▸ Extracted information:
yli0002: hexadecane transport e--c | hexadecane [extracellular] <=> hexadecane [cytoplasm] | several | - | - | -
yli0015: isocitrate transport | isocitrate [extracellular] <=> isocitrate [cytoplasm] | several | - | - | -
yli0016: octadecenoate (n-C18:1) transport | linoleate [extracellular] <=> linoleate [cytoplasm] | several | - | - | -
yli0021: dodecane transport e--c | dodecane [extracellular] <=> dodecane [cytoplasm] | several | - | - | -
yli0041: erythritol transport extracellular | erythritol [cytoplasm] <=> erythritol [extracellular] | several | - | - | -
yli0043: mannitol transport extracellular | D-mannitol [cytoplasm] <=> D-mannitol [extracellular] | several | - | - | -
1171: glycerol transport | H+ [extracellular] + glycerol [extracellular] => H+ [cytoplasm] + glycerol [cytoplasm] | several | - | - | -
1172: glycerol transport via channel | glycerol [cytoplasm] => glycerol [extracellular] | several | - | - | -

==

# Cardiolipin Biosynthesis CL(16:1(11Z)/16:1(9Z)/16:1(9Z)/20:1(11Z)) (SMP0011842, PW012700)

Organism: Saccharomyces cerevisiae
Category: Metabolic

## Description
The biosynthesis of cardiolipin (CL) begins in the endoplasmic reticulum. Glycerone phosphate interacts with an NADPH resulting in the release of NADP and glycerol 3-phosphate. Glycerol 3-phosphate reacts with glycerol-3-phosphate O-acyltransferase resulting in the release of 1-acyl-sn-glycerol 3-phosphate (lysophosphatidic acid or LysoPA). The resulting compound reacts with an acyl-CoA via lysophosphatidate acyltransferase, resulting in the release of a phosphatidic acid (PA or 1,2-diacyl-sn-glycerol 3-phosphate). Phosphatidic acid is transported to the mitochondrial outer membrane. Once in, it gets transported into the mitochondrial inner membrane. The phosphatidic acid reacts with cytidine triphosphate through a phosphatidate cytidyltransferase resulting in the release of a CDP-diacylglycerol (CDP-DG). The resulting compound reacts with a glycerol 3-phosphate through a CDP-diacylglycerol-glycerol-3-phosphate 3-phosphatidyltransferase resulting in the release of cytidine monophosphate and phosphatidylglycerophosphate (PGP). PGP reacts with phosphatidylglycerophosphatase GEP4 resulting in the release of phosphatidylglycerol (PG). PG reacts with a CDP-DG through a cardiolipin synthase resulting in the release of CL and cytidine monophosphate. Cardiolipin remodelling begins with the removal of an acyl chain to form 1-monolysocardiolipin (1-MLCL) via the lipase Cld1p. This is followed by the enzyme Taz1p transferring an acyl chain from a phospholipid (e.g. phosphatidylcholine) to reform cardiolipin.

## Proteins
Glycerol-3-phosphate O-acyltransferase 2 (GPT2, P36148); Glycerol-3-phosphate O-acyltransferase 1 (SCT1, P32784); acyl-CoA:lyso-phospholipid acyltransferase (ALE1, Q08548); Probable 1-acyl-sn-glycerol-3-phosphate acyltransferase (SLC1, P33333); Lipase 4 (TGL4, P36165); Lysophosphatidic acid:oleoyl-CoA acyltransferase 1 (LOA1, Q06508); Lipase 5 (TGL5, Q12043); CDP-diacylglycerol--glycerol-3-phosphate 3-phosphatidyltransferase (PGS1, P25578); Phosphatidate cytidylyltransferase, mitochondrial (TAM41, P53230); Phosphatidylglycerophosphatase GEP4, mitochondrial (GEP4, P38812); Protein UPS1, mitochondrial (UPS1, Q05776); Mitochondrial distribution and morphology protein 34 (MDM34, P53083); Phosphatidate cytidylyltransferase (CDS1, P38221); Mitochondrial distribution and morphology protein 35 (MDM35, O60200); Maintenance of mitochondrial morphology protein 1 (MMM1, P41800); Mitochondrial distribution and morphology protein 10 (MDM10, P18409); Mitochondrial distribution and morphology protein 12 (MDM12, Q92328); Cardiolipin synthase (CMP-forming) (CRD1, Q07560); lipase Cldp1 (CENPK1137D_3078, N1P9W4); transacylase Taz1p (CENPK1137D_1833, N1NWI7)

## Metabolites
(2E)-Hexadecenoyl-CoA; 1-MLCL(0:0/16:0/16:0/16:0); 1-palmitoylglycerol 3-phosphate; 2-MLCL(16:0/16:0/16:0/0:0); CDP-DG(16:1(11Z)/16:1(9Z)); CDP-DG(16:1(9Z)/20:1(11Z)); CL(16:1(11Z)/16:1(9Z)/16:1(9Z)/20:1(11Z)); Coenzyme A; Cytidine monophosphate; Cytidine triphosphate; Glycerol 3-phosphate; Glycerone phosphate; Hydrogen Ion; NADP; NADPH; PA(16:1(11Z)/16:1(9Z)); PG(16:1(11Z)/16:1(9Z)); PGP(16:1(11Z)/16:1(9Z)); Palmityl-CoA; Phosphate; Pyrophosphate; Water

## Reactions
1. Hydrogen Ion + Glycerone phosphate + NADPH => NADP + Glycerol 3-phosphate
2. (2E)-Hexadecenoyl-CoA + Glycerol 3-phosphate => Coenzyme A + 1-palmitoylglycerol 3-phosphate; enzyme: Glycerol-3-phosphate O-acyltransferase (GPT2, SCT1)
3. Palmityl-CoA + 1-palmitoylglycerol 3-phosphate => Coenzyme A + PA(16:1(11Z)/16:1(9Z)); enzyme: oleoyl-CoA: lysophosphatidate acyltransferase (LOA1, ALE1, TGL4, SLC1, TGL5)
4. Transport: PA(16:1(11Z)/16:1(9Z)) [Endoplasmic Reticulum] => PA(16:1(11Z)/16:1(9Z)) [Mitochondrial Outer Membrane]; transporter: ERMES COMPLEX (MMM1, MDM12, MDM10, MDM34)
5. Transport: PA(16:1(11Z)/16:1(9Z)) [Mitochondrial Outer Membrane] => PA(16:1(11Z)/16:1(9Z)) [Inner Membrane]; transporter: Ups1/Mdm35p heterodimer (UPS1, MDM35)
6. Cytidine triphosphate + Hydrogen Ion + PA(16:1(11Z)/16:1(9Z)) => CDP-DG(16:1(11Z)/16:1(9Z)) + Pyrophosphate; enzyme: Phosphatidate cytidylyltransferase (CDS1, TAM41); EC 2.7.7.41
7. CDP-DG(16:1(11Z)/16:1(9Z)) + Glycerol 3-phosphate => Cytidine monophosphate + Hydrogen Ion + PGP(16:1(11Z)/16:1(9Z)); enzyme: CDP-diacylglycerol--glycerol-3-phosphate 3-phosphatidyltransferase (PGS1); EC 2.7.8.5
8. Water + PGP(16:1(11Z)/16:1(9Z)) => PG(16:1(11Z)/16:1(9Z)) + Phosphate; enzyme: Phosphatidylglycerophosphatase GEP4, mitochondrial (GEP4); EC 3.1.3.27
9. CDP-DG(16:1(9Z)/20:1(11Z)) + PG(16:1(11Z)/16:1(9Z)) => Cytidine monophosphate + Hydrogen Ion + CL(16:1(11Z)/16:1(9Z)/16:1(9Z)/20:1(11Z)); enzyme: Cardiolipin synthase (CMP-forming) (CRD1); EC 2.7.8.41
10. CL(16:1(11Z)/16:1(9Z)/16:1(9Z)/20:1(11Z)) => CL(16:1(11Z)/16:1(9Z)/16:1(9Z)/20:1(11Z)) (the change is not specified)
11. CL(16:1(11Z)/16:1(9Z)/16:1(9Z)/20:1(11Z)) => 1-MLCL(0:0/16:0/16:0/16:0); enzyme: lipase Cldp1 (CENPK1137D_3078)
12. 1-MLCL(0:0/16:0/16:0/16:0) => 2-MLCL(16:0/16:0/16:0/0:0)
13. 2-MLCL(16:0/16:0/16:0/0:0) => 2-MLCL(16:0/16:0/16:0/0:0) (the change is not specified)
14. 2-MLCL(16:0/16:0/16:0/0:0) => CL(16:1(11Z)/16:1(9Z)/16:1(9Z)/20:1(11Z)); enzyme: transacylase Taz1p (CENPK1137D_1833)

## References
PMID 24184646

...

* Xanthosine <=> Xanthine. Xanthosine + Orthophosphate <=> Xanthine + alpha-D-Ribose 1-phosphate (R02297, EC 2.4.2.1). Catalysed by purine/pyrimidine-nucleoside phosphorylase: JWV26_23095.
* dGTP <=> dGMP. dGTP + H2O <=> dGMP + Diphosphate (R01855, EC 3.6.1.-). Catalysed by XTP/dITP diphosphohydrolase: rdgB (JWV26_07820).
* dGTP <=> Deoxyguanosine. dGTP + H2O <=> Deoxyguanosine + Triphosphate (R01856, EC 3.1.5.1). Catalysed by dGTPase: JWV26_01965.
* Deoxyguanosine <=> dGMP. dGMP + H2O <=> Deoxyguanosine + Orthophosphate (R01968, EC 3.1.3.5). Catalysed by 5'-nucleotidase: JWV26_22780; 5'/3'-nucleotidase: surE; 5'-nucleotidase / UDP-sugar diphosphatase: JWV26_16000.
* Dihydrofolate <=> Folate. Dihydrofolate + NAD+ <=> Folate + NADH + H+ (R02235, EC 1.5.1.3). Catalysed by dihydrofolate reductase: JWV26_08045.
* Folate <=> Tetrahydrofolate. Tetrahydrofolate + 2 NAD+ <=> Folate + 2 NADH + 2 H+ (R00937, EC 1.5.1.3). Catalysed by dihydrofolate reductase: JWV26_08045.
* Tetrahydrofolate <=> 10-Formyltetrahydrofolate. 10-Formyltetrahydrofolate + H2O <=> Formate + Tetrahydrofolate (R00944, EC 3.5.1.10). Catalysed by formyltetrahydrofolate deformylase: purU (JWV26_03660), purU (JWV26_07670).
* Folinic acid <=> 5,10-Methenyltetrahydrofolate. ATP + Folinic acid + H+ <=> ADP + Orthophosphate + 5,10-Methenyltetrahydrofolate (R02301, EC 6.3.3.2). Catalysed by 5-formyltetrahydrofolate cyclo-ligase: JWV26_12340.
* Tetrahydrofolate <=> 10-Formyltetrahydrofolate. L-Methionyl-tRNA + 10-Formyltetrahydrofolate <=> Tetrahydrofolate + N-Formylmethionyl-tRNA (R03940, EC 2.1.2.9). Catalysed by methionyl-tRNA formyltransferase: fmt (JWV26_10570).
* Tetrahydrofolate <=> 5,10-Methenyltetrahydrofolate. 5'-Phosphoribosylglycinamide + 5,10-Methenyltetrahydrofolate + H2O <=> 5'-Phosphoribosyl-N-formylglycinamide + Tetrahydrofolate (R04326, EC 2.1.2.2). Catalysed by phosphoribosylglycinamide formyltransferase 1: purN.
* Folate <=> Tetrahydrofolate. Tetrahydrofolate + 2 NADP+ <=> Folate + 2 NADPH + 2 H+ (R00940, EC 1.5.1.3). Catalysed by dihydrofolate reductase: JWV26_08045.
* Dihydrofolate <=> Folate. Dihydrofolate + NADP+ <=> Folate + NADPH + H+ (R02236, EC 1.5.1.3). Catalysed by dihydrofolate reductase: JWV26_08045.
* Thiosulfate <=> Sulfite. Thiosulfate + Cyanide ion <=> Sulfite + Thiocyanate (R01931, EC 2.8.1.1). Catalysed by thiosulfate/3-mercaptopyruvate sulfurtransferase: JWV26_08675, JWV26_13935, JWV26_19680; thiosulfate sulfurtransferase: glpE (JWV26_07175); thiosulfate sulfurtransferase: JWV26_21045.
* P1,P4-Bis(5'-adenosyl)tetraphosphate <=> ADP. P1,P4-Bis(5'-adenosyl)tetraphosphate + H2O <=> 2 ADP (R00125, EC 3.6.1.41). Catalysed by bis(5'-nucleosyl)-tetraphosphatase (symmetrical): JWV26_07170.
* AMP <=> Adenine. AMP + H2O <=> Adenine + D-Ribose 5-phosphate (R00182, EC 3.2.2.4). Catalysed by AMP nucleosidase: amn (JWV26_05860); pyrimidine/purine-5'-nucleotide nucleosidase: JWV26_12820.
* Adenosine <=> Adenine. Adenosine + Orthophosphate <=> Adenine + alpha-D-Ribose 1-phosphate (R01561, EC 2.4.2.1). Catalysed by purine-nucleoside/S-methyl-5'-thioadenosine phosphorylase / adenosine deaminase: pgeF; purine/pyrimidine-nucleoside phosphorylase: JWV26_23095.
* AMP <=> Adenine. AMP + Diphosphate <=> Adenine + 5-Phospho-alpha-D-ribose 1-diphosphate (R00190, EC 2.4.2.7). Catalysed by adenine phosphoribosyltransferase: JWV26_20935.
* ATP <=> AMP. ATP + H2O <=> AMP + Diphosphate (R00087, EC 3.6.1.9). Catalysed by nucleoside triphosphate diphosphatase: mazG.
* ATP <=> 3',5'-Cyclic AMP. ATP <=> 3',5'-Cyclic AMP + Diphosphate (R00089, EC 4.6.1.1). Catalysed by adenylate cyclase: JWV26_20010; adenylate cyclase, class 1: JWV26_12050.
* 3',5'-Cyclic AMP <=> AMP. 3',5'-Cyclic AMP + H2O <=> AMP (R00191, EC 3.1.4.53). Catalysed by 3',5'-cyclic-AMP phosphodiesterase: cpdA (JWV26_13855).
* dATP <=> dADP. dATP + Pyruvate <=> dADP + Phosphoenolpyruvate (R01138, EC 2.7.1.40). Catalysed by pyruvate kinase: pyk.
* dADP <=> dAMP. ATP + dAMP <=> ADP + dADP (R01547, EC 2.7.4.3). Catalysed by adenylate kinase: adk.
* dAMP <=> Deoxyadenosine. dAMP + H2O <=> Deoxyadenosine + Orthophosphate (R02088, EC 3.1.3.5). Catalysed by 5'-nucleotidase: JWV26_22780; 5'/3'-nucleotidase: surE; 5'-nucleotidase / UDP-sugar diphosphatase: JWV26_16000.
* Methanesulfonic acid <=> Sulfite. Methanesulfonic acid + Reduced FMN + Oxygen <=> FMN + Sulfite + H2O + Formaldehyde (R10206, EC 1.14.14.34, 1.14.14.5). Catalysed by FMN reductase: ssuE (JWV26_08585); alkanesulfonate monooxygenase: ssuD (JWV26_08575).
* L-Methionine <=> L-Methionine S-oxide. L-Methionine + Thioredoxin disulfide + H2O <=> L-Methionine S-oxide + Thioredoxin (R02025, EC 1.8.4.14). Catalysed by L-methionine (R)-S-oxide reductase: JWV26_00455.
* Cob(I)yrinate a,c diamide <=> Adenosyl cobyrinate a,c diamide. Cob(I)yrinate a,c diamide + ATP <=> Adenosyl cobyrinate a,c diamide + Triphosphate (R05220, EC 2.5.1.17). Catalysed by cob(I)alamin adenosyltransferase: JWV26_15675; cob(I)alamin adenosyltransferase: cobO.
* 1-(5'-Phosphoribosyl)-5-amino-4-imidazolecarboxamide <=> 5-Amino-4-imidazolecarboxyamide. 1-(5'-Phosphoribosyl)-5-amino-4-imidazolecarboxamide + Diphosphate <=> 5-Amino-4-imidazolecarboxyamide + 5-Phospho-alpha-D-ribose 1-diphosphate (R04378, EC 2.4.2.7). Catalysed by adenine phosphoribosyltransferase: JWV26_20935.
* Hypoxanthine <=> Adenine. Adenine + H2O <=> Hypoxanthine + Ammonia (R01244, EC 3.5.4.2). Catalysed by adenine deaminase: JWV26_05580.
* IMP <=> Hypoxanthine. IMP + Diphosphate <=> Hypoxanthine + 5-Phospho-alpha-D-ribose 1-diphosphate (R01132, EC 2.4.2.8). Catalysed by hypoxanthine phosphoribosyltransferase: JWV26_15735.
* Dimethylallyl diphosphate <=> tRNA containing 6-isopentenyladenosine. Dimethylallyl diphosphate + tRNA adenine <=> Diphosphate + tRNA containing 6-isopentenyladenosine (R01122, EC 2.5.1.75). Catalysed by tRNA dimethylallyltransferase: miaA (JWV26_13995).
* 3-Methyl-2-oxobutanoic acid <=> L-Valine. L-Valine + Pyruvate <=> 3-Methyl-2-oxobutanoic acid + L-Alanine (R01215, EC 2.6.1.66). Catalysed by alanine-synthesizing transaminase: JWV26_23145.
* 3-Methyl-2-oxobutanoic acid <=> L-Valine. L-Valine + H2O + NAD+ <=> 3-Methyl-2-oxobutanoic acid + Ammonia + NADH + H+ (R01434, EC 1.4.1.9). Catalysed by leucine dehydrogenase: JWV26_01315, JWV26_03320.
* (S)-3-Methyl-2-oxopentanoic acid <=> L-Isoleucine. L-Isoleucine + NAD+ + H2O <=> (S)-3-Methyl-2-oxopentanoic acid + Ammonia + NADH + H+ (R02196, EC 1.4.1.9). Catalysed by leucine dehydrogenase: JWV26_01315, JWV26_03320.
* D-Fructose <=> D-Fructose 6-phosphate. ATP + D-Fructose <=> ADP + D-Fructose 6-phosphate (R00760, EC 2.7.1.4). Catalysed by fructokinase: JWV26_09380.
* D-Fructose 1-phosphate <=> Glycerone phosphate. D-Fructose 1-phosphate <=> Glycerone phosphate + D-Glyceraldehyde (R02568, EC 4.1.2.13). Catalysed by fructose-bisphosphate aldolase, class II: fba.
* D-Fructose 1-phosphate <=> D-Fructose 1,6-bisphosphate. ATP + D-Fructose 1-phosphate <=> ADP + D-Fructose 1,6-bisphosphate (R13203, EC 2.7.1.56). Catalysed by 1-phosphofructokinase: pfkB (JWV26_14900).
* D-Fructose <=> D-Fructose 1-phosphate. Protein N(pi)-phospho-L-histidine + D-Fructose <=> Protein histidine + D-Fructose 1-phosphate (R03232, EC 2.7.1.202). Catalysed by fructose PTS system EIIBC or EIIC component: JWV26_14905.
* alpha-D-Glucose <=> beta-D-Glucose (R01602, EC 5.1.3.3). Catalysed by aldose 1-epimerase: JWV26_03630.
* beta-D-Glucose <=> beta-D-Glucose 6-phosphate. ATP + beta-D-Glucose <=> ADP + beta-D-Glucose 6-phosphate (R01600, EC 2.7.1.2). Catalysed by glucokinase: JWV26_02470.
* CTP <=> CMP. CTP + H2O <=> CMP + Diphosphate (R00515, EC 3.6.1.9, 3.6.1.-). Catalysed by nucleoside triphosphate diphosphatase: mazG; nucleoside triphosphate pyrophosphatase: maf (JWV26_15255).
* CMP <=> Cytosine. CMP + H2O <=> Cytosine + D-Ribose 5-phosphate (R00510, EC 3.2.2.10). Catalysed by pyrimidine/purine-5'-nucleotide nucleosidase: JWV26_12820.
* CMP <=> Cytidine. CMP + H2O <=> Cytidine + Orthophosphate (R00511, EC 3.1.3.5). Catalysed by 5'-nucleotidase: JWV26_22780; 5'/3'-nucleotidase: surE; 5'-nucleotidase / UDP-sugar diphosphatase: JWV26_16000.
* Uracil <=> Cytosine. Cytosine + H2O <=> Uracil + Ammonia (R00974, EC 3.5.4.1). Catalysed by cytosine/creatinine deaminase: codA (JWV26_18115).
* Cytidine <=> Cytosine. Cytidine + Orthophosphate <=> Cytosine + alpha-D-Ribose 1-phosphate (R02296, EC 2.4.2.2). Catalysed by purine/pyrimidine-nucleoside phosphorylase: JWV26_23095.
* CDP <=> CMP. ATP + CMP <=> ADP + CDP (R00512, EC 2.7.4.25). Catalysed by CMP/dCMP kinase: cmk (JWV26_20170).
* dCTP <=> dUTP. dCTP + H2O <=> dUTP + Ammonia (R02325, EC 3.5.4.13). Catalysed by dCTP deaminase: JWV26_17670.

▸ What the exercise asks: Only one stretch of the data above is needed. Restate it word for word, from the line containing "adenine deaminase: JWV26_05580." through the line containing "alanine-synthesizing transaminase: JWV26_23145.", both ends included.

▸ Expected answer:
* Hypoxanthine <=> Adenine. Adenine + H2O <=> Hypoxanthine + Ammonia (R01244, EC 3.5.4.2). Catalysed by adenine deaminase: JWV26_05580.
* IMP <=> Hypoxanthine. IMP + Diphosphate <=> Hypoxanthine + 5-Phospho-alpha-D-ribose 1-diphosphate (R01132, EC 2.4.2.8). Catalysed by hypoxanthine phosphoribosyltransferase: JWV26_15735.
* Dimethylallyl diphosphate <=> tRNA containing 6-isopentenyladenosine. Dimethylallyl diphosphate + tRNA adenine <=> Diphosphate + tRNA containing 6-isopentenyladenosine (R01122, EC 2.5.1.75). Catalysed by tRNA dimethylallyltransferase: miaA (JWV26_13995).
* 3-Methyl-2-oxobutanoic acid <=> L-Valine. L-Valine + Pyruvate <=> 3-Methyl-2-oxobutanoic acid + L-Alanine (R01215, EC 2.6.1.66). Catalysed by alanine-synthesizing transaminase: JWV26_23145.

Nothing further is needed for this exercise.